Leonora Carrington, a rebelde selvagem do surrealismo

Leonora Carrington foi uma pessoa autêntica e brilhante. Sua personalidade marcante não aceitava imposições.

Leonora Carrington

Essa condição social lhe permitiu ter cavalos, excelente educação e viver uma vida de princesa. Sua mãe tinha muitas criadas e gostava de utilizar seu tempo lendo para Leonora contos celtas sobre elfos, gigantes, ogros e outros seres mitológicos. Isso semearia sua imaginação da jovem “fantasmas” que ela dizia ver na casa.

Apesar dessa vida de conforto e posses, não se sentia feliz. Vivia em um ambiente de opressão pela condição de mulher burguesa, pois a família queria que ela se casasse e fosse uma espécie de “mulher – troféu”, plenamente linda e educada, meramente decorativa como era o padrão burguês tradicional.

Seus pais a enviavam para escolas de etiqueta para aprender boas maneiras, mas sempre terminava expulsa destas instituições.

Era realmente muito rebelde, sentia-se uma ‘outsider’, não teve jeito de se encaixar na sociedade inglesa.

“Eles pediram para eu ir embora. Disseram ao meu pai: “Ela não colabora com nenhum trabalho ou jogo.””

Assim, a menina Leonora: com contos da Irlanda, vivendo em um castelo “assombrado”, selvagemente rebelde, sentindo-se deslocada. Em sua juventude simplesmente não se deixava moldar por ninguém e seu pai odiava isso.

A comida de Lord Candlestick (1938)

Em sua pintura A comida de Lord Candlestick, (1938) que fez aos 21 anos, vemos a representação de um almoço com a realeza na tentativa de casar Leonora.
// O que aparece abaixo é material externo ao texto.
AGORA2 Salmonella enterica subsp enterica serovar Enteritidis str 648905 5 18: Nucleotide interconversion
Organism: Salmonella enterica subsp enterica serovar Enteritidis str 648905 5 18
85 reactions and 71 genes.

- 2,3-cyclic UMP(1-) + Water → 3-UMP(2-) + proton in the cytosol. 2,3-Cyclic UMP 3-nucleotidohydrolase (EC 3.1.4.16), encoded by WP_000589389.1 or SEEE5518_RS38140.
- 2,3-Cyclic CMP + Water → 3-cmp + proton in the cytosol. 2,3-Cyclic CMP 3-nucleotidohydrolase (EC 3.1.4.16), encoded by SEEE5518_RS38140 or WP_000589389.1.
- 2,3-Cyclic AMP + Water → 3-AMP(2-) + proton in the cytosol. 2,3-Cyclic AMP 3-nucleotidohydrolase (EC 3.1.4.16), encoded by WP_000589389.1 or SEEE5518_RS38140.
- 2,3-Cyclic GMP + Water → 3-GMP + proton in the cytosol. 2,3-Cyclic GMP 3-nucleotidohydrolase (EC 3.1.4.16), encoded by WP_000589389.1 or SEEE5518_RS38140.
- AMP + ATP ⇌ 2 ADP in the cytosol. Adenylate Kinase (EC 2.7.4.3), encoded by 984228.3.3726_17.peg.
- AMP + GTP ⇌ ADP + GDP in the cytosol. Adentylate Kinase (GTP) (EC 2.7.4.10, 2.7.4.4), encoded by 984228.3.3726_17.peg.
- ATP → 3,5-cyclic AMP(1-) + Diphosphate in the cytosol. Adenylate Cyclase (EC 4.6.1.1), encoded by (WP_000281718.1 or SEEE5518_RS34700 or SEEE5518_RS37505) or (WP_000281718.1 or SEEE5518_RS37505 or SEEE5518_RS34700).
- 3,5-cyclic AMP(1-) + Water → AMP + proton in the cytosol. 3, 5-Cyclic-Nucleotide Phosphodiesterase (EC 3.1.4.17, 3.1.4.53), encoded by SEEE5518_RS34790.
- ADPribose + Water → AMP + 2 proton + alpha-D-Ribose 5-phosphate in the cytosol. ADPribose Diphosphatase (EC 3.6.1.13), encoded by SEEE5518_RS34780.
- AMP + Water → Adenine + alpha-D-Ribose 5-phosphate in the cytosol. AMP nucleosidase (EC 3.2.2.4), encoded by WP_000428191.1 or SEEE5518_RS29020.
- Adenosine + hydrogenphosphate ⇌ Adenine + alpha-D-Ribose 1-phosphate in the cytosol. Purine-Nucleoside Phosphorylase (Adenosine) (EC 2.4.2.1), encoded by SEEE5518_RS42310 or SEEE5518_RS27020 or (WP_001119748.1 or WP_000224865.1).
- hydrogenphosphate + xanthosine ⇌ alpha-D-Ribose 1-phosphate + Xanthine in the cytosol. Purine-Nucleoside Phosphorylase (Xanthosine) (EC 2.4.2.-, 2.4.2.1), encoded by SEEE5518_RS42310 or SEEE5518_RS27020 or (WP_000224865.1 or WP_001119748.1).
- P(1),P(4)-bis(5-adenosyl) tetraphosphate(4-) + Water → 2 ADP + 2 proton in the cytosol. Ap4A hydrolase (EC 3.6.1.41), encoded by SEEE5518_RS26110.
- Water + adenosine 3,5-bismonophosphate(4-) → AMP + hydrogenphosphate in the cytosol. 3, 5-Bisphosphate Nucleotidase (EC 3.1.3.7, 3.1.3.97), encoded by SEEE5518_RS38135 or WP_001241922.1.
- 3,5-Cyclic nucleotide + Water ⇌ Nucleoside 5-phosphate in the cytosol. 3,5-Cyclic-nucleotide 5-nucleotidohydrolase, encoded by SEEE5518_RS34790.
- ATP + Cytidine → ADP + CMP + proton in the cytosol. ATPcytidine 5-Phosphotransferase (EC 2.7.1.213, 2.7.1.48), encoded by SEEE5518_RS28450 or WP_000132082.1 or (WP_000806786.1 or SEEE5518_RS35825).
Pathway: Biosynthesis of cofactors - Janibacter zhangyanbonis G349
KEGG pathway jzh01240
Organism: Janibacter zhangyanbonis G349
Only part of this genome's gene assignments is listed here.
Class: Pathway map

## Reactions
  L-Glutamate => L-Glutamyl-tRNA(Glu). tRNA(Glu) + L-Glutamate + ATP <=> L-Glutamyl-tRNA(Glu) + Diphosphate + AMP (R05578, EC 6.1.1.17). Catalysed by glutamyl-tRNA synthetase: gltX (ACQBJO_05290).
  Orotate + 5-Phospho-alpha-D-ribose 1-diphosphate => Orotidine 5'-phosphate. Orotidine 5'-phosphate + Diphosphate <=> Orotate + 5-Phospho-alpha-D-ribose 1-diphosphate (R01870, EC 2.4.2.10). Catalysed by orotate phosphoribosyltransferase: pyrE (ACQBJO_15305).
  D-Ribose 5-phosphate + D-Glyceraldehyde 3-phosphate + L-Glutamine => Pyridoxal phosphate. D-Ribose 5-phosphate + D-Glyceraldehyde 3-phosphate + L-Glutamine <=> Pyridoxal phosphate + L-Glutamate + 3 H2O + Orthophosphate (R10089, EC 4.3.3.6). Catalysed by pyridoxal 5'-phosphate synthase pdxS subunit: pdxS (ACQBJO_07815).
  Enzyme N6-(dihydrolipoyl)lysine <=> Enzyme N6-(lipoyl)lysine. Enzyme N6-(dihydrolipoyl)lysine + NAD+ <=> Enzyme N6-(lipoyl)lysine + NADH + H+ (R07618, EC 1.8.1.4). Catalysed by dihydrolipoyl dehydrogenase: lpdA (ACQBJO_10910).
  L-Methionine => S-Adenosyl-L-methionine. Orthophosphate + Diphosphate + S-Adenosyl-L-methionine <=> ATP + L-Methionine + H2O (R00177, EC 2.5.1.6). Catalysed by S-adenosylmethionine synthetase: metK (ACQBJO_09510).
# Phenylpropanoid biosynthesis - Rhodococcus sp. DK176
KEGG pathway rhde00940
Organism: Rhodococcus sp. DK176
Only part of this genome's gene assignments is listed here.
Class: Metabolism > Biosynthesis of other secondary metabolites

Reactions
- Coniferyl alcohol <=> Guaiacyl lignin (R02596, EC 1.11.1.21). Catalysed by catalase-peroxidase: katG (PSR88_26775).
- Sinapyl alcohol <=> Syringyl lignin (R03919, EC 1.11.1.21). Catalysed by catalase-peroxidase: katG.
- 5-Hydroxyconiferyl alcohol <=> 5-Hydroxy-guaiacyl lignin (R07443, EC 1.11.1.21). Catalysed by catalase-peroxidase: katG.
- 4-Coumaryl alcohol <=> p-Hydroxyphenyl lignin (R04007, EC 1.11.1.21). Catalysed by catalase-peroxidase: katG.
999420.3 (emmamglass/ProbioticsAndWomensHealth): Pantothenate and CoA biosynthesis
Organism: Parabacteroides merdae CL03T12C32
13 reactions and 14 genes.
The model file names no subsystems; reactions are grouped by the subsystem or pathway that their identifiers have in BiGG, VMH, KEGG or MetaCyc.

- 2 Pyruvate + H+ => ALCTT + CO2 in the cytosol. Acetolactate Synthase (EC 2.2.1.6), encoded by pdi:BDI_2072 or pdi:BDI_2071.
- NADPH + H+ + ALCTT <=> 2,3-Dihydroxy-isovalerate + NADP in the cytosol. 2,3-Dihydroxy-3-Methylbutanoate:Nadp+ Oxidoreductase (Isomerizing) (EC 1.1.1.86), encoded by dys:G7050_07845.
- 2,3-Dihydroxy-isovalerate => H2O + 3-Methyl-2-oxobutanoate in the cytosol. 2,3-Dihydroxy-3-methylbutanoate hydro-lyase (EC 4.2.1.9), encoded by parc:CI960_16790.
- H2O + 3-Methyl-2-oxobutanoate + 5-10-Methylenetetrahydrofolate <=> Tetrahydrofolate + 2-Dehydropantoate in the cytosol. 3-CH3-2-OXOBUTANOATE-OH-CH3-XFER-RXN (EC 2.1.2.11), encoded by pdi:BDI_0812.
- NADP + Pantoate <=> NADPH + H+ + 2-Dehydropantoate in the cytosol. (R)-Pantoate:NADP+ 2-oxidoreductase (EC 1.1.1.169), encoded by pdi:BDI_1723 or sdz:Asd1617_00381.
- apo-ACP + CoA <=> Adenosine 3-5-bisphosphate + ACP in the cytosol. CoA:apo-[acyl-carrier-protein] pantetheinephosphotransferase (EC 2.7.8.-, 2.7.8.7), encoded by pdi:BDI_1990.
- Pantetheine + ATP <=> Phosphopantetheine + ADP + H+ in the cytosol. ATP:pantothenate 4'-phosphotransferase (EC 2.7.1.33, 2.7.1.34), encoded by bun:Bun01g_36470 or pdi:BDI_0179.
- Phosphopantetheine + ATP => PPi + Dephospho-CoA in the cytosol. Pantetheine-Phosphate Adenylyltransferase (EC 2.7.7.3), encoded by pdi:BDI_3348.
- Dephospho-CoA + ATP => ADP + CoA + H+ in the cytosol. Dephospho-Coa Kinase (EC 2.7.1.24), encoded by pdi:BDI_1861 or pdt:Prede_1602.
- ATP + PAN <=> ADP + H+ + 4-phosphopantothenate in the cytosol. ATP:pantothenate 4'-phosphotransferase (EC 2.7.1.33), encoded by bun:Bun01g_36470 or pdi:BDI_0179.
- 4-phosphopantothenate + CTP + L-Cysteine => PPi + CMP + 2 H+ + (R)-4'-Phosphopantothenoyl-L-cysteine in the cytosol. (R)-4'-Phosphopantothenate:L-Cysteine Ligase (EC 6.3.2.5), encoded by parc:CI960_07440.
- (R)-4'-Phosphopantothenoyl-L-cysteine + H+ => CO2 + Phosphopantetheine in the cytosol. N-[(R)-4'-Phosphopantothenoyl]-L-cysteine carboxy-lyase (EC 4.1.1.36), encoded by parc:CI960_07440.
- N-Pantothenoylcysteine + ATP <=> ADP + H+ + (R)-4'-Phosphopantothenoyl-L-cysteine in the cytosol. ATP:pantothenate 4'-phosphotransferase (EC 2.7.1.33), encoded by bun:Bun01g_36470 or pdi:BDI_0179.

Genes: pdi:BDI_0812, pdi:BDI_1861, pdt:Prede_1602, pdi:BDI_2072, pdi:BDI_2071, dys:G7050_07845, pdi:BDI_1990, pdi:BDI_3348, parc:CI960_07440, bun:Bun01g_36470, pdi:BDI_0179, pdi:BDI_1723, sdz:Asd1617_00381, parc:CI960_16790
# Cardiolipin Biosynthesis CL(18:4(6Z,9Z,12Z,15Z)/16:0/16:1(9Z)/22:5(7Z,10Z,13Z,16Z,19Z)) (SMP0297180)

Organism: Mus musculus
Category: Metabolite Pathway / Metabolic

## Description
Cardiolipin (CL) is an important component of the inner mitochondrial membrane where it constitutes about 20% of the total lipid composition. It is essential for the optimal function of numerous enzymes that are involved in mitochondrial energy metabolism (Wikipedia). Cardiolipin biosynthesis occurs mainly in the mitochondria, but there also exists an alternative synthesis route for CDP-diacylglycerol that takes place in the endoplasmic reticulum. This second route may supplement this pathway. All membrane-localized enzymes are coloured dark green in the image. First, dihydroxyacetone phosphate (or glycerone phosphate) from glycolysis is used by the cytosolic enzyme glycerol-3-phosphate dehydrogenase [NAD(+)] to synthesize sn-glycerol 3-phosphate. Second, the mitochondrial outer membrane enzyme glycerol-3-phosphate acyltransferase esterifies an acyl-group to the sn-1 position of sn-glycerol 3-phosphate to form 1-acyl-sn-glycerol 3-phosphate (lysophosphatidic acid or LPA). Third, the enzyme 1-acyl-sn-glycerol-3-phosphate acyltransferase converts LPA into phosphatidic acid (PA or 1,2-diacyl-sn-glycerol 3-phosphate) by esterifying an acyl-group to the sn-2 position of the glycerol backbone. PA is then transferred to the inner mitochondrial membrane to continue cardiolipin synthesis. Fourth, magnesium-dependent phosphatidate cytidylyltransferase catalyzes the conversion of PA into CDP-diacylglycerol. Fifth, CDP-diacylglycerol--glycerol-3-phosphate 3-phosphatidyltransferase synthesizes phosphatidylglycerophosphate (PGP). Sixth, phosphatidylglycerophosphatase and protein-tyrosine phosphatase dephosphorylates PGP to form phosphatidylglycerol (PG). Last, cardiolipin synthase catalyzes the synthesis of cardiolipin by transferring a phosphatidyl group from a second CDP-diacylglycerol to PG. It requires a divalent metal cation cofactor.

## References
PMID 3027100, PMID 3755721, PMID 3015943, PMID 1721057, PMID 16682971, PMID 16141072
## Glycine cleavage system (module M00621, complete in this genome)
1. Glycine + Lipoylprotein <=> [Protein]-S8-aminomethyldihydrolipoyllysine + CO2 (R03425, EC 1.4.4.2). Catalysed by glycine cleavage system P protein (glycine dehydrogenase): gcvP (BBU_2173).
2. [Protein]-S8-aminomethyldihydrolipoyllysine + Tetrahydrofolate <=> Dihydrolipoylprotein + 5,10-Methylenetetrahydrofolate + Ammonia (R04125, EC 2.1.2.10). Catalysed by glycine cleavage system T protein (aminomethyltransferase): gcvT (BBU_2175).
3. Dihydrolipoylprotein => Lipoylprotein. Dihydrolipoylprotein + NAD+ <=> Lipoylprotein + NADH + H+ (R03815, EC 1.8.1.4). Catalysed by dihydrolipoyl dehydrogenase: lpdA.
4. From the substrate of step 2: Glycine + Tetrahydrofolate => Ammonia + 5,10-Methylenetetrahydrofolate. Glycine + Tetrahydrofolate + NAD+ <=> 5,10-Methylenetetrahydrofolate + Ammonia + CO2 + NADH + H+ (R01221, EC 1.4.1.27). Catalysed by glycine cleavage system P protein (glycine dehydrogenase): gcvP; dihydrolipoyl dehydrogenase: lpdA; glycine cleavage system T protein (aminomethyltransferase): gcvT; glycine cleavage system H protein: gcvH (BBU_2174).

## Serine biosynthesis, glycerate-3P => serine (module M00020, complete in this genome)
1. 3-Phospho-D-glycerate => 3-Phosphonooxypyruvate. 3-Phospho-D-glycerate + NAD+ <=> 3-Phosphonooxypyruvate + NADH + H+ (R01513, EC 1.1.1.95). Catalysed by D-3-phosphoglycerate dehydrogenase / 2-oxoglutarate reductase: BBU_1982, BBU_948.
2. 3-Phosphonooxypyruvate => O-Phospho-L-serine. O-Phospho-L-serine + 2-Oxoglutarate <=> 3-Phosphonooxypyruvate + L-Glutamate (R04173, EC 2.6.1.52). Catalysed by phosphoserine aminotransferase: serC (BBU_3035), serC (BBU_3345).
3. O-Phospho-L-serine => L-Serine. O-Phospho-L-serine + H2O <=> L-Serine + Orthophosphate (R00582, EC 3.1.3.3). Catalysed by phosphoserine phosphatase: serB (BBU_240), BBU_3502.

## Cysteine biosynthesis, serine => cysteine (module M00021, complete in this genome)
1. L-Serine => O-Acetyl-L-serine. L-Serine + Acetyl-CoA <=> O-Acetyl-L-serine + CoA (R00586, EC 2.3.1.30). Catalysed by serine O-acetyltransferase: cysE (BBU_3315), BBU_3594, BBU_4701.
2. O-Acetyl-L-serine + Hydrogen sulfide => L-Cysteine. O-Acetyl-L-serine + Hydrogen sulfide <=> L-Cysteine + Acetate (R00897, EC 2.5.1.47). Catalysed by cysteine synthase: BBU_4976.

## Phosphate acetyltransferase-acetate kinase pathway, acetyl-CoA => acetate (module M00579, complete in this genome)
1. Acetyl-CoA <=> Acetyl phosphate. Acetyl-CoA + Orthophosphate <=> CoA + Acetyl phosphate (R00230, EC 2.3.1.8). Catalysed by phosphate acetyltransferase: BBU_4053.
2. Acetyl phosphate <=> Acetate. ATP + Acetate <=> ADP + Acetyl phosphate (R00315, EC 2.7.2.1). Catalysed by acetate kinase: ackA (BBU_4052).

## Reductive pentose phosphate cycle (Calvin cycle) (module M00165, partly present)
1. CO2 + D-Ribulose 1,5-bisphosphate => 3-Phospho-D-glycerate. Reaction R00024. No gene of this genome is placed on this step.
2. 3-Phospho-D-glycerate <=> 3-Phospho-D-glyceroyl phosphate. Reaction R01512 (BBU_1383), as in step 7 of module M00001.
3. 3-Phospho-D-glyceroyl phosphate <=> D-Glyceraldehyde 3-phosphate. Reaction R01061 (gap), as in step 6 of module M00001.
4. D-Glyceraldehyde 3-phosphate <=> Glycerone phosphate. Reaction R01015 (tpiA), as in step 5 of module M00001.
5. D-Glyceraldehyde 3-phosphate + Glycerone phosphate <=> D-Fructose 1,6-bisphosphate. Reaction R01068 (fba), as in step 4 of module M00001.
6. D-Fructose 1,6-bisphosphate => D-Fructose 6-phosphate. D-Fructose 1,6-bisphosphate + H2O <=> D-Fructose 6-phosphate + Orthophosphate (R00762, EC 3.1.3.11). Catalysed by fructose-1,6-bisphosphatase I: BBU_3007.
7. D-Fructose 6-phosphate + D-Glyceraldehyde 3-phosphate <=> D-Erythrose 4-phosphate + D-Xylulose 5-phosphate. Reaction R01067 (tkt, BBU_3341, BBU_3342), as in step 8 of module M00004.
8. D-Erythrose 4-phosphate + Glycerone phosphate => Sedoheptulose 1,7-bisphosphate. Sedoheptulose 1,7-bisphosphate <=> Glycerone phosphate + D-Erythrose 4-phosphate (R01829, EC 4.1.2.13). Catalysed by fructose-bisphosphate aldolase, class II: fba.
9. From the product of step 7: D-Erythrose 4-phosphate + D-Fructose 6-phosphate <=> Sedoheptulose 7-phosphate + D-Glyceraldehyde 3-phosphate. Reaction R08575 (tal), as in step 7 of module M00004.
10. From the product of step 8: Sedoheptulose 1,7-bisphosphate => Sedoheptulose 7-phosphate. Reaction R01845. No gene of this genome is placed on this step.
11. Sedoheptulose 7-phosphate + D-Glyceraldehyde 3-phosphate <=> D-Ribose 5-phosphate + D-Xylulose 5-phosphate. Reaction R01641 (tkt, BBU_3341, BBU_3342), as in step 6 of module M00004.
12. D-Ribose 5-phosphate <=> D-Ribulose 5-phosphate. Reaction R01056 (rpiA, rpiB), as in step 5 of module M00004.
13. From the product of step 11: D-Xylulose 5-phosphate <=> D-Ribulose 5-phosphate. Reaction R01529 (rpe), as in step 4 of module M00004.
14. D-Ribulose 5-phosphate => D-Ribulose 1,5-bisphosphate. Reaction R01523. No gene of this genome is placed on this step.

Na tela, ela está representada como que hesitante com o rosto virado. Os personagens estão comendo bebês. Uma forte analogia de como seus pais não lhe davam a oportunidade da escolha e a condenavam. A figura que está com um objeto na cabeça é o pai de Leonora, que o apelidou de candelabro para ilustrar o quanto rígido ele era.

Mas o mais famoso quadro, e talvez o mais representativo, seja seu autorretrato chamado Estalagem do cavalo da alvorada (1938). Nele, Leonora está em uma sala vazia onde encontramos três elementos muito interessantes: uma janela com um cavalo branco cavalgando livremente no pasto, uma hiena com mamilos pronunciados e outro cavalo de madeira na parede.

Autorretrato A estalagem do cavalo da alvorada (1938)

Esses três elementos junto à Leonora se completam formando um círculo, cada um levando ao outro.

A hiena representa o selvagem, o rebelde no mundo de Leonora, é como o seu alter-ego. Nota-se que ambas estão na mesma posição, levantando a mão. Diz a própria Leonora a respeito:

Na sua história, a hiena toma o seu lugar nessa hora, porque era muito absurdo, sabe? Assim eu estava tomando uma atitude.”

Leonora amava os animais e dizia ter se tornado amiga de uma hiena no zoológico.

O cavalo distante na janela representa a liberdade, e na tela Leonora está vestida com roupas de equitação. A calça é branca, a mesma cor do cavalo. Porém, ela precisa se conformar com um cavalo de brinquedo, pendurado na parede. Por fim, um interior vazio. Não era possível ser feliz nesse lugar.

No final, sua rebeldia rendeu frutos. Depois da entrada em um novo colégio, desta vez em Florença, seus pais finalmente se rendem e a deixam estudar pintura.

Leonora passou por várias escolas europeias até chegar a Londres. Nessa época, em que estudava para aprimorar sua técnica, houve um acontecimento na cidade que mudaria sua vida para sempre.

Em 1936, Leonora vê uma exposição surrealista, conheceu ali obras que achou maravilhosas e sentiu que fazia parte daquele mundo. Por intermédio de um professor, conheceu Marx Ernst, um pintor surrealista já consagrado.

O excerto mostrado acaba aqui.